Molecular Biology > RNA > RNA-protein interaction
Authors: Elise Alspach
Elise AlspachAffiliation 1: Departments of Cell Biology and Physiology, Washington University School of Medicine, St. Louis, USA
Affiliation 2: Departments of ICCE Institute, Washington University School of Medicine, St. Louis, USA
Bio-protocol author page: a2235
 and Sheila A. Stewart
Sheila A. StewartAffiliation 1: Departments of Cell Biology and Physiology, Washington University School of Medicine, St. Louis, USA
Affiliation 2: Departments of ICCE Institute, Washington University School of Medicine, St. Louis, USA
Affiliation 3: Departments of Medicine, Washington University School of Medicine, St. Louis, USA
For correspondence: sheila.stewart@wustl.edu
Bio-protocol author page: a2236
Vol 5, Iss 10, 5/20/2015, 1776 views, 0 Q&A, How to cite
DOI: http://dx.doi.org/10.21769/BioProtoc.1481

[Abstract] Immunoprecipitation and subsequent isolation of nucleic acids allows for the investigation of protein:nucleic acid interactions. RNA-binding protein immunoprecipitation (RIP) is used for the analysis of protein interactions with mRNA. Combining RIP with quantitative real-time PCR (qRT-PCR) further enhances the RIP technique by allowing for the quantitative assessment of RNA-binding protein interactions with their target mRNAs, and how these interactions change in different cellular settings. Here, we describe the immunoprecipitation of the RNA-binding protein AUF1 with several different factors associated with the senescence-associated secretory phenotype (SASP) (Alspach and Stewart, 2013), specifically IL6 and IL8. This protocol was originally published in Alspach et al. (2014).

Materials and Reagents

  1. Tissue culture
    1. DMEM (Sigma-Aldrich, catalog number: D6429)

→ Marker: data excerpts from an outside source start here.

Maltose <=> D-Glucose. Maltose + H2O <=> 2 D-Glucose (R00028, EC 3.2.1.20). Catalysed by maltase-glucoamylase: si; lysosomal alpha-glucosidase: gaa2, 139398619, 139401928, 139401929.
S-Adenosyl-L-homocysteine <=> S-Adenosyl-L-methionine. S-Adenosyl-L-methionine + Glycine <=> S-Adenosyl-L-homocysteine + Sarcosine (R00367, EC 2.1.1.20). Catalysed by glycine N-methyltransferase: gnmt (139384537), 139387533, 139396445.
6-Pyruvoyltetrahydropterin <=> 6-Lactoyl-5,6,7,8-tetrahydropterin. 6-Lactoyl-5,6,7,8-tetrahydropterin + NADP+ <=> 6-Pyruvoyltetrahydropterin + NADPH + H+ (R04285, EC 1.1.1.184, 1.1.1.21). Catalysed by aldehyde reductase: 139378724, 139392562; carbonyl reductase 1: 139388090, 139388091, 139406127, cbr1 (139413097).
6-Lactoyl-5,6,7,8-tetrahydropterin <=> Tetrahydrobiopterin. Tetrahydrobiopterin + NADP+ <=> 6-Lactoyl-5,6,7,8-tetrahydropterin + NADPH + H+ (R01813, EC 1.1.1.153). Catalysed by sepiapterin reductase: 139388009.
Tetrahydrobiopterin <=> Dihydrobiopterin. Dihydrobiopterin + NADH + H+ <=> Tetrahydrobiopterin + NAD+ (R01793, EC 1.5.1.34). Catalysed by dihydropteridine reductase: 139366011, 139368356, 139391250.
7,8-Dihydrobiopterin <=> Sepiapterin. 7,8-Dihydrobiopterin + NADP+ <=> Sepiapterin + NADPH + H+ (R02975, EC 1.1.1.153, 1.1.1.184). Catalysed by sepiapterin reductase: 139388009; carbonyl reductase 1: 139388090, 139388091, 139406127, cbr1.
Tetrahydrobiopterin <=> Dihydrobiopterin. Dihydrobiopterin + NADPH + H+ <=> Tetrahydrobiopterin + NADP+ (R01794, EC 1.5.1.34). Catalysed by dihydropteridine reductase: 139366011, 139368356, 139391250.
Tetrahydrobiopterin <=> 4a-Hydroxytetrahydrobiopterin. L-Phenylalanine + Tetrahydrobiopterin + Oxygen <=> L-Tyrosine + 4a-Hydroxytetrahydrobiopterin (R07211, EC 1.14.16.1). Catalysed by phenylalanine-4-hydroxylase: 139378550, 139393252.
4a-Hydroxytetrahydrobiopterin <=> Dihydrobiopterin. 4a-Hydroxytetrahydrobiopterin <=> Dihydrobiopterin + H2O (R04734, EC 4.2.1.96). Catalysed by 4a-hydroxytetrahydrobiopterin dehydratase: pcbd1 (139381229), 139419399.
Tetrahydrobiopterin <=> 4a-Hydroxytetrahydrobiopterin. L-Tyrosine + Tetrahydrobiopterin + Oxygen <=> 3,4-Dihydroxy-L-phenylalanine + 4a-Hydroxytetrahydrobiopterin (R07212, EC 1.14.16.2). Catalysed by tyrosine 3-monooxygenase: 139378549, th.
Tetrahydrobiopterin <=> 4a-Hydroxytetrahydrobiopterin. L-Tryptophan + Tetrahydrobiopterin + Oxygen <=> 5-Hydroxy-L-tryptophan + 4a-Hydroxytetrahydrobiopterin (R07213, EC 1.14.16.4). Catalysed by tryptophan 5-monooxygenase: tph2, 139384939, tph1a, 139412207.
Tetrahydrobiopterin <=> 6-(1'-Hydroxy-2'-oxopropyl)-tetrahydropterin. Tetrahydrobiopterin + NADP+ <=> 6-(1'-Hydroxy-2'-oxopropyl)-tetrahydropterin + NADPH + H+ (R11764, EC 1.1.1.21). Catalysed by aldehyde reductase: 139378724, 139392562.
6-(1'-Hydroxy-2'-oxopropyl)-tetrahydropterin <=> 6-Pyruvoyltetrahydropterin. 6-(1'-Hydroxy-2'-oxopropyl)-tetrahydropterin + NADP+ <=> 6-Pyruvoyltetrahydropterin + NADPH + H+ (R11763, EC 1.1.1.153). Catalysed by sepiapterin reductase: 139388009.
Tetrahydrobiopterin <=> 7,8-Dihydrobiopterin. Tetrahydrobiopterin + NADP+ <=> 7,8-Dihydrobiopterin + NADPH + H+ (R11765, EC 1.5.1.3). Catalysed by dihydrofolate reductase: 139378148, dhfr, 139407017.
Naringenin <=> Naringenin 7-O-beta-D-glucoside. Naringenin 7-O-beta-D-glucoside + H2O <=> Naringenin + beta-D-Glucose (R13081, EC 3.2.1.21). Catalysed by beta-glucosidase: gba3.
N-Acetylneuraminate <=> N-Acetyl-D-mannosamine. N-Acetylneuraminate <=> N-Acetyl-D-mannosamine + Pyruvate (R01811, EC 4.1.3.3). Catalysed by N-acetylneuraminate lyase: npl (139410165).
Tyramine <=> 4-Hydroxyphenylacetaldehyde. Tyramine + H2O + Oxygen <=> 4-Hydroxyphenylacetaldehyde + Ammonia + Hydrogen peroxide (R02382, EC 1.4.3.21, 1.4.3.4). Catalysed by monoamine oxidase: maoa, 139405490, 139409960; primary-amine oxidase: 139364814, 139421294.
Very-long-chain acyl-CoA <=> Very-long-chain trans-2,3-dehydroacyl-CoA. Very-long-chain acyl-CoA + NADP+ <=> Very-long-chain trans-2,3-dehydroacyl-CoA + NADPH + H+ (R10828, EC 1.3.1.93). Catalysed by very-long-chain enoyl-CoA reductase: 139365062, 139366666, 139370233, 139387565, 139405408, tecrl2a (139420363), 139421534, 139424310.
1,3-Diaminopropane <=> 3-Aminopropanal. 1,3-Diaminopropane + Oxygen + H2O <=> 3-Aminopropanal + Ammonia + Hydrogen peroxide (R03139, EC 1.4.3.21). Catalysed by primary-amine oxidase: 139364814, 139421294.
(S)-4-Hydroxymandelonitrile <=> Dhurrin. Dhurrin + H2O <=> (S)-4-Hydroxymandelonitrile + beta-D-Glucose (R10035, EC 3.2.1.21). Catalysed by beta-glucosidase: gba3.
Sphinganine <=> Sphinganine 1-phosphate. ATP + Sphinganine <=> ADP + Sphinganine 1-phosphate (R02976, EC 2.7.1.91). Catalysed by sphingosine kinase: 139370457, sphk2, 139421340, 139421416, 139423844, 139423999.
Sphinganine 1-phosphate <=> Ethanolamine phosphate. Sphinganine 1-phosphate <=> Ethanolamine phosphate + Hexadecanal (R02464, EC 4.1.2.27). Catalysed by sphinganine-1-phosphate aldolase: 139381228, sgpl1.
Ethanolamine phosphate <=> Acetaldehyde. Ethanolamine phosphate + H2O <=> Acetaldehyde + Ammonia + Orthophosphate (R00748, EC 4.2.3.2). Catalysed by ethanolamine-phosphate phospho-lyase: etnppl (139416218).
Sphinganine <=> Dihydroceramide. Dihydroceramide + H2O <=> Fatty acid + Sphinganine (R06518, EC 3.5.1.23). Catalysed by dihydroceramidase: 139423074; acid ceramidase: 139374886, 139418849; neutral ceramidase: asah2.
Sphinganine <=> Sphinganine 1-phosphate. Sphinganine 1-phosphate + H2O <=> Sphinganine + Orthophosphate (R06520, EC 3.1.3.4). Catalysed by phospholipid phosphatase: ppap2d, 139373116, 139376206, 139386838, 139389578, 139402028, 139406544, plpp3, 139408890, 139409189, 139409338, 139411145, 139412946, 139421538, 139422758, 139423733; sphingosine-1-phosphate phosphatase 1: 139375164; sphingosine-1-phosphate phosphotase 2: sgpp2 (139383139).
Phytosphingosine <=> Phytoceramide. Phytoceramide + H2O <=> Fatty acid + Phytosphingosine (R06528, EC 3.5.1.23). Catalysed by acid ceramidase: 139374886, 139418849; neutral ceramidase: asah2.
N-Acylsphingosine <=> Ceramide 1-phosphate. ATP + N-Acylsphingosine <=> ADP + Ceramide 1-phosphate (R01495, EC 2.7.1.138). Catalysed by ceramide kinase: 139367586, 139369595, 139393130, 139406438, 139417380.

    2. Fetal bovine serum (FBS) (Sigma-Aldrich, catalog number: F2442)
    3. Medium M199 (Sigma-Aldrich, catalog number: M7528)
    4. Penicillin/streptomycin (Sigma-Aldrich, catalog number: P4333)

    5. BJ human foreskin fibroblasts

    6. Bleomycin sulfate (Sigma-Aldrich, catalog number: B8416)
    7. BJ culture media (see Recipes)

  2. General materials
    1. Bradford Protein Assay reagent (Bio-Rad Laboratories, catalog number: 500-0006)
    2. Polyclonal anti-AUF1 antibody (EMD Millipore, catalog number: 07260MI)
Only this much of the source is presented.